— Instructions to follow —
Filter the records, keeping every line that has the string "baumannii".

— Available data —
Sulfur metabolism - Aeromonas sp. CA23
KEGG pathway aero00920
Organism: Aeromonas sp. CA23 (Prokaryotes > Bacteria > other Gammaproteobacteria > Aeromonas)
Only part of this genome's gene assignments is listed here.
Class: Metabolism > Energy metabolism

Sulfur is an essential element for life and the metabolism of organic sulfur compounds plays an important role in the global sulfur cycle. Sulfur occurs in various oxidation states ranging from +6 in sulfate to -2 in sulfide (H2S). Sulfate reduction can occur in both an energy consuming assimilatory pathway and an energy producing dissimilatory pathway. The assimilatory pathway, which is found in a wide range of organisms, produces reduced sulfur compounds for the biosynthesis of S-containing amino acids and does not lead to direct excretion of sulfide. In the dissimilatory pathway, which is restricted to obligatory anaerobic bacterial and archaeal lineages, sulfate (or sulfur) is the terminal electron acceptor of the respiratory chain producing large quantities of inorganic sulfide. Both pathways start from the activation of sulfate by reaction with ATP to form adenylyl sulfate (APS). In the assimilatory pathway APS is converted to 3'-phosphoadenylyl sulfate (PAPS) and then reduced to sulfite, and sulfite is further reduced to sulfide by the assimilatory sulfite reductase. In the dissimilatory pathway APS is directly reduced to sulfite, and sulfite is further reduced to sulfide by the dissimilatory sulfite reductase. The capacity for oxidation of sulfur is quite widespread among bacteria and archaea, comprising phototrophs and chemolithoautotrophs. The SOX (sulfur-oxidation) system is a well-known sulfur oxidation pathway and is found in both photosynthetic and non-photosynthetic sulfur-oxidizing bacteria. Green sulfur bacteria and purple sulfur bacteria carry out anoxygenic photosynthesis with reduced sulfur compounds such as sulfide and elemental sulfur, as well as thiosulfate (in some species with the SOX system), as the electron donor for photoautotrophic growth. In some chemolithoautotrophic sulfur oxidizers (such as Thiobacillus denitrificans), it has been suggested that dissimilatory sulfur reduction enzymes operate in the reverse direction, forming a sulfur oxidation pathway from sulfite to APS and then to sulfate.

## Reactions
- Adenylyl sulfate => 3'-Phosphoadenylyl sulfate. ATP + Adenylyl sulfate <=> ADP + 3'-Phosphoadenylyl sulfate (R00509, EC 2.7.1.25). Catalysed by adenylylsulfate kinase: cysC (CK910_09240).
- O-Acetyl-L-serine + Hydrogen sulfide => L-Cysteine. O-Acetyl-L-serine + Hydrogen sulfide <=> L-Cysteine + Acetate (R00897, EC 2.5.1.47). Catalysed by cysteine synthase: cysK (CK910_11835).
- 3'-Phosphoadenylyl sulfate => Adenylyl sulfate. 3'-Phosphoadenylyl sulfate + H2O <=> Adenylyl sulfate + Orthophosphate (R00508, EC 3.1.3.7). Catalysed by 3'(2'), 5'-bisphosphate nucleotidase: cysQ (CK910_02100), cysQ (CK910_09550).
- O-Succinyl-L-homoserine + Hydrogen sulfide => Succinate + L-Homocysteine. O-Succinyl-L-homoserine + Hydrogen sulfide <=> L-Homocysteine + Succinate (R01288, EC 2.5.1.48). Catalysed by cystathionine gamma-synthase: metB (CK910_02075).
- Thiosulfate => Sulfite. Thiosulfate + Cyanide ion <=> Sulfite + Thiocyanate (R01931, EC 2.8.1.1). Catalysed by thiosulfate sulfurtransferase: CK910_05060.
- Tetrathionate => Thiosulfate. Tetrathionate + 2 e- <=> 2 Thiosulfate (R10150). Catalysed by tetrathionate reductase subunit C: CK910_10620.

## Other genes on the map
- cysT (CK910_01985): sulfate/thiosulfate transport system permease protein [K02046]
- tauB (CK910_12355): taurine transport system ATP-binding protein [K10831; EC 7.6.2.7]

## Modules complete in this genome
- Cysteine biosynthesis, serine => cysteine (M00021)
- Assimilatory sulfate reduction, sulfate => H2S (M00176)
# Bacterial secretion system - Acinetobacter baumannii TYTH-1
KEGG pathway abh03070
Organism: Acinetobacter baumannii TYTH-1 (Prokaryotes > Bacteria > other Gammaproteobacteria > Acinetobacter)
Class: Environmental Information Processing > Membrane transport

Gram-negative bacteria secrete a wide range of proteins whose functions include biogenesis of organelles, such as pilli and flagella, nutrient acquisition, virulence, and efflux of drugs and other toxins. Six distinct secretion systems have been shown to mediate protein export through the inner and outer membranes of Gram-negative bacteria. These pathways are highly conserved throughout the Gram-negative bacterial species. In Gram-positive bacteria, secreted proteins are commonly translocated across the single membrane by the Sec pathway or the two-arginine (Tat) pathway.

Genes:
  M3Q_3094: outer membrane protein [K12340]
  M3Q_521: tolC [K12340]
  M3Q_535: general secretion pathway protein D [K02453]
  M3Q_534: Putative general secretion pathway protein [K02452]
  M3Q_625: Type II secretory pathway, component PulF [K02455]
  M3Q_1961: putative general secretion pathway protein G precursor [K02456]
  M3Q_626: PulG [K02456]
  M3Q_1962: general secretion pathway protein I [K02458]
  M3Q_1963: general secretion pathway protein J [K02459]
  M3Q_1964: type II secretory pathway, component PulK [K02460]
  M3Q_2723: type II secretory pathway, component PulL [K02461]
  M3Q_2756: Type II secretory pathway, ATPase PulE/Tfp pilus assembly pathway, ATPase PilB [K02454; EC 7.4.2.8]
  M3Q_864: PulE/PilB [K02454; EC 7.4.2.8]
  M3Q_3400: protein-export membrane protein, SecD/SecF family [K03072]
  M3Q_3401: protein-export membrane protein, SecD/SecF family [K03074]
  M3Q_541: preprotein translocase subunit SecE [K03073]
  M3Q_591: preprotein translocase subunit SecG [K03075]
  M3Q_3490: preprotein translocase subunit SecY [K03076]
  M3Q_3399: SecYEG protein translocase auxillary subunit (YajC) [K03210]
  M3Q_225: putative inner membrane protein translocase component YidC [K03217]
  M3Q_3348: preprotein translocase subunit SecA [K03070; EC 7.4.2.8]
  M3Q_2391: Signal recognition particle GTPase [K03110]
  M3Q_781: preprotein translocase subunit SecB [K03071]
  M3Q_997: GTP-binding signal recognition particle protein [K03106; EC 3.6.5.4]
  M3Q_722: twin arginine-targeting protein translocase, TatA/E family [K03116]
  M3Q_721: twin arginine-targeting protein translocase TatB [K03117]
  M3Q_720: twin arginine targeting protein translocase subunit TatC [K03118]
  M3Q_1494: Rhs element Vgr protein [K11904]
  M3Q_1633: Rhs element Vgr protein [K11904]
  M3Q_1667: hypothetical protein [K11903]
  M3Q_1672: hypothetical protein [K11891]
  M3Q_1679: hypothetical protein [K11892]
  M3Q_1676: chaperone ATPase [K11907]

— Written solution —
# Bacterial secretion system - Acinetobacter baumannii TYTH-1
Organism: Acinetobacter baumannii TYTH-1 (Prokaryotes > Bacteria > other Gammaproteobacteria > Acinetobacter)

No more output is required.